M. Jean-Pierre Blazy - Qui a répandu cette idée ?

M. Pierre Morange - Nous portons peut-être notre part de responsabilité, mais nous avons eu le courage de rompre avec cette philosophie alors que vous n'avez rien fait ces cinq dernières années.

La fin du mécanisme d'incitation à la cessation d'activité a été avancée au 1er juillet 2003. Par ailleurs, le numerus clausus des étudiants en médecine a été augmenté de 8,5 %. Enfin, est prévue une incitation à la reprise d'activité à temps partiel pour les médecins et les infirmières libérales en retraite.

Les mots clés de ce PLFSS sont donc sincérité et confiance. Cette approche courageuse se traduit plus particulièrement dans trois domaines.

Tout d'abord, la prévention.

Il serait certes injuste de ne pas reconnaître les actions menées par le passé dans ce domaine. Notre système de santé demeure néanmoins essentiellement porté vers le curatif. Il convient donc de saluer tout particulièrement les trois chantiers ouverts par le Président de la République lors de son allocution du 14 juillet. Pour la première fois, la santé publique figure au premier rang des préoccupations de l'Etat. Ainsi en va-t-il de l'insécurité routière dont on n'évoque pas assez les conséquences en termes de santé publique. C'est d'ailleurs pourquoi le projet de loi visant à réprimer le cannabis au volant se devait d'être approuvé à l'unanimité - cette drogue serait à l'origine de plus de 15 % des accidents de la circulation.

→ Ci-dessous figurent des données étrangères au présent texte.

Path2Models BMID000000141094: Ethylbenzene degradation
Organism: Burkholderia cepacia (strain J2315 / LMG 16656)
2 reactions and 7 genes.
The model assigns no subsystems; reactions are grouped by the KEGG pathway of their KEGG reaction. Arrows are two-way because the pipeline did not curate directions.

reaction | equation | compartment | EC | gene rule | PMID
MNXR59866_i: R05506 | CoA + 3-oxo-3-phenylpropionyl-CoA ⇌ acetyl-CoA(4-) + benzoyl-CoA | intracellular | 2.3.1.-, 2.3.1.16 | BCAL0886 | -
MNXR16109_i: R05440 | H(+) + NADH(2-) + ethylbenzene + dioxygen ⇌ cis-1,2-dihydro-3-ethylcatechol + NAD(+) | intracellular | 1.14.12.- | BCAL0922 or BCAL0923 or BCAM0812 or BCAM0813 or BCAM1842 or BCAM1854 | -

La lutte contre le cancer est une autre priorité. Plus de la moitié des cancers trouvent leur origine dans des facteurs sur lesquels il est possible d'agir préventivement.

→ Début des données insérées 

One subsystem of AGORA2 Enterococcus faecalis B4163, a genome-scale metabolic model of Enterococcus faecalis B4163, version 2.01: 174 reactions and 181 genes (part 2 of 2).

reaction | equation | compartment | EC | gene rule | PMID
Glycyl-L-phenylalanine transport via ABC system | ATP [cytosol] + Glycylphenylalanine [extracellular space] + Water [cytosol] => ADP [cytosol] + Glycylphenylalanine [cytosol] + proton [cytosol] + hydrogenphosphate [cytosol] | several | - | (SQA_RS04900 or SQA_RS09335) or (SQA_RS09325 or SQA_RS04890) or (SQA_RS04905 or SQA_RS09330) or (SQA_RS13675 or SQA_RS19470 or SQA_RS17685 or SQA_RS06220 or SQA_RS08855 or SQA_RS10160 or SQA_RS19545 or SQA_RS12365 or SQA_RS04885 or SQA_RS09310 or SQA_RS04770 or SQA_RS04575) | -
Glycyl-L-proline transport via ABC system | ATP [cytosol] + Glycylproline [extracellular space] + Water [cytosol] => ADP [cytosol] + Glycylproline [cytosol] + proton [cytosol] + hydrogenphosphate [cytosol] | several | - | (SQA_RS04900 or SQA_RS09335) or (SQA_RS09325 or SQA_RS04890) or (SQA_RS09330 or SQA_RS04905) or (SQA_RS04575 or SQA_RS04770 or SQA_RS09310 or SQA_RS12365 or SQA_RS19545 or SQA_RS04885 or SQA_RS13675 or SQA_RS08855 or SQA_RS10160 or SQA_RS06220 or SQA_RS19470 or SQA_RS17685) | -
Glycyl-L-tyrosine transport via ABC system | ATP [cytosol] + Glycyl-L-tyrosine [extracellular space] + Water [cytosol] => ADP [cytosol] + Glycyl-L-tyrosine [cytosol] + proton [cytosol] + hydrogenphosphate [cytosol] | several | - | (SQA_RS04900 or SQA_RS09335) or (SQA_RS09325 or SQA_RS04890) or (SQA_RS04905 or SQA_RS09330) or (SQA_RS09310 or SQA_RS04770 or SQA_RS04575 or SQA_RS06220 or SQA_RS19470 or SQA_RS17685 or SQA_RS10160 or SQA_RS08855 or SQA_RS13675 or SQA_RS04885 or SQA_RS19545 or SQA_RS12365) | -
Glycine Reversible Transport via Proton Symport | Glycine [extracellular space] + proton [extracellular space] <=> Glycine [cytosol] + proton [cytosol] | several | - | 1157402.3.1474_7.peg | -
guanine transport in via proton symport | Guanine [extracellular space] + proton [extracellular space] => Guanine [cytosol] + proton [cytosol] | several | - | - | -
H2O Transport via Diffusion | Water [extracellular space] <=> Water [cytosol] | several | - | - | -
Heme transport via ABC system | ATP [cytosol] + Water [cytosol] + Protoheme [extracellular space] => ADP [cytosol] + proton [cytosol] + Protoheme [cytosol] + hydrogenphosphate [cytosol] | several | 3.6.3.41 | - | -
Mercury (Hg+2) ABC transporter | ATP [cytosol] + Water [cytosol] + Hg2+ [cytosol] => ADP [cytosol] + proton [cytosol] + Hg2+ [extracellular space] + hydrogenphosphate [cytosol] | several | - | SQA_RS09155 or SQA_RS11820 or SQA_RS17225 or SQA_RS08630 | -
L-histidine reversible transport via proton symport | proton [extracellular space] + L-histidine [extracellular space] <=> proton [cytosol] + L-histidine [cytosol] | several | - | - | -
Hydroxymethylpyrimidine transport via ABC | 4-Amino-5-hydroxymethyl-2-methylpyrimidine [extracellular space] + ATP [cytosol] + Water [cytosol] => 4-Amino-5-hydroxymethyl-2-methylpyrimidine [cytosol] + ADP [cytosol] + proton [cytosol] + hydrogenphosphate [cytosol] | several | - | 1157402.3.2297.peg | -
Hypoxanthine Transport | Hypoxanthine [extracellular space] <=> Hypoxanthine [cytosol] | several | - | SQA_RS19005 or SQA_RS09970 | -
L-isoleucine reversible transport via proton symport | proton [extracellular space] + L-isoleucine [extracellular space] <=> proton [cytosol] + L-isoleucine [cytosol] | several | - | SQA_RS06855 | -
Lactulose transport via proton symport | proton [extracellular space] + Lactulose [extracellular space] <=> proton [cytosol] + Lactulose [cytosol] | several | - | - | -
lactose transport via ABC system (import) | ATP [cytosol] + Water [cytosol] + Lactose [extracellular space] => ADP [cytosol] + proton [cytosol] + Lactose [cytosol] + hydrogenphosphate [cytosol] | several | - | - | -
L-leucine reversible transport via proton symport | proton [extracellular space] + L-leucine [extracellular space] <=> proton [cytosol] + L-leucine [cytosol] | several | - | SQA_RS06855 | -
L-lysine reversible transport via proton symport | proton [extracellular space] + L-lysine [extracellular space] <=> proton [cytosol] + L-lysine [cytosol] | several | - | 1157402.3.564_25.peg | -
L-Lactate Reversible Transport via Proton Symport | proton [extracellular space] + L-lactate [extracellular space] <=> proton [cytosol] + L-lactate [cytosol] | several | - | - | -
maltohexaose transport via ABC system | ATP [cytosol] + Water [cytosol] + Maltohexaose [extracellular space] => ADP [cytosol] + proton [cytosol] + Maltohexaose [cytosol] + hydrogenphosphate [cytosol] | several | - | SQA_RS11550 or SQA_RS11545 or SQA_RS11555 | -
Maltotriose transport via ABC system | ATP [cytosol] + Water [cytosol] + maltotriose [extracellular space] => ADP [cytosol] + proton [cytosol] + maltotriose [cytosol] + hydrogenphosphate [cytosol] | several | 3.6.3 | SQA_RS11555 and unknown gene and SQA_RS11545 and SQA_RS11550 | -
maltose transport via ABC system | ATP [cytosol] + Water [cytosol] + Maltose [extracellular space] => ADP [cytosol] + proton [cytosol] + Maltose [cytosol] + hydrogenphosphate [cytosol] | several | 3.6.3.19 | (SQA_RS15740 and SQA_RS15735 and SQA_RS15745) or SQA_RS09465 or (SQA_RS11550 and SQA_RS11545 and SQA_RS11555) | -
maltose transport via PEP:Pyr PTS | Maltose [extracellular space] + Phosphoenolpyruvate [cytosol] => Maltose 6-phosphate [cytosol] + Pyruvate [cytosol] | several | - | unknown gene and (SQA_RS06055 or SQA_RS09560) and (SQA_RS06055 or SQA_RS09560) and SQA_RS08405 | -
L-malate reversible transport via proton symport | proton [extracellular space] + L-malate [extracellular space] <=> proton [cytosol] + L-malate [cytosol] | several | - | - | -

La lutte contre le tabagisme est un autre axe du combat. C'est dans cet esprit que doit être comprise la hausse des droits sur le tabac. Le prix élevé des paquets doit être dissuasif pour les jeunes consommateurs, mais aussi pour les fumeurs plus âgés.

Nous devons donc réorienter notre politique de santé publique en faveur de la prévention.

À ce titre, le groupe UMP soutient pleinement l'amendement présenté par le président de la commission des affaires sociales, visant à créer un office parlementaire d'évaluation des politiques de santé.

Ce PLFSS engage ensuite un courageux plan médicament.

Chacun le sait, la France fait figure de mauvais élève en Europe en matière de consommation de médicaments. Celle-ci continue de croître à un rythme très élevé, encore de 10 % en 2000. Et ce alors même que vont arriver sur le marché de nouvelles molécules coûteuses, car elles intègrent les coûts de la recherche, et que la durée des traitements va s'accroître en raison de la prise en charge de pathologies chroniques et de l'allongement de la durée de la vie.

Le premier volet de votre action vise à accroître la part des génériques dans les prescriptions. Le forfait de remboursement pour tous les médicaments d'un même groupe générique semble être le seul outil en mesure de modifier durablement les habitudes. Il conjugue bonne gestion et responsabilisation des patients : en effet, ces derniers demeureront libres de conserver leurs médicaments princeps mais la collectivité ne supportera plus le surcoût lié à la marque.

Le second volet de votre action, moins médiatisé, représente pourtant une autre source importante d'économies pour la collectivité sans pour autant porter atteinte à la qualité des soins. Il s'agit de l'amélioration des procédures d'achat de médicaments à l'hôpital, conformément aux recommandations de la Cour des comptes.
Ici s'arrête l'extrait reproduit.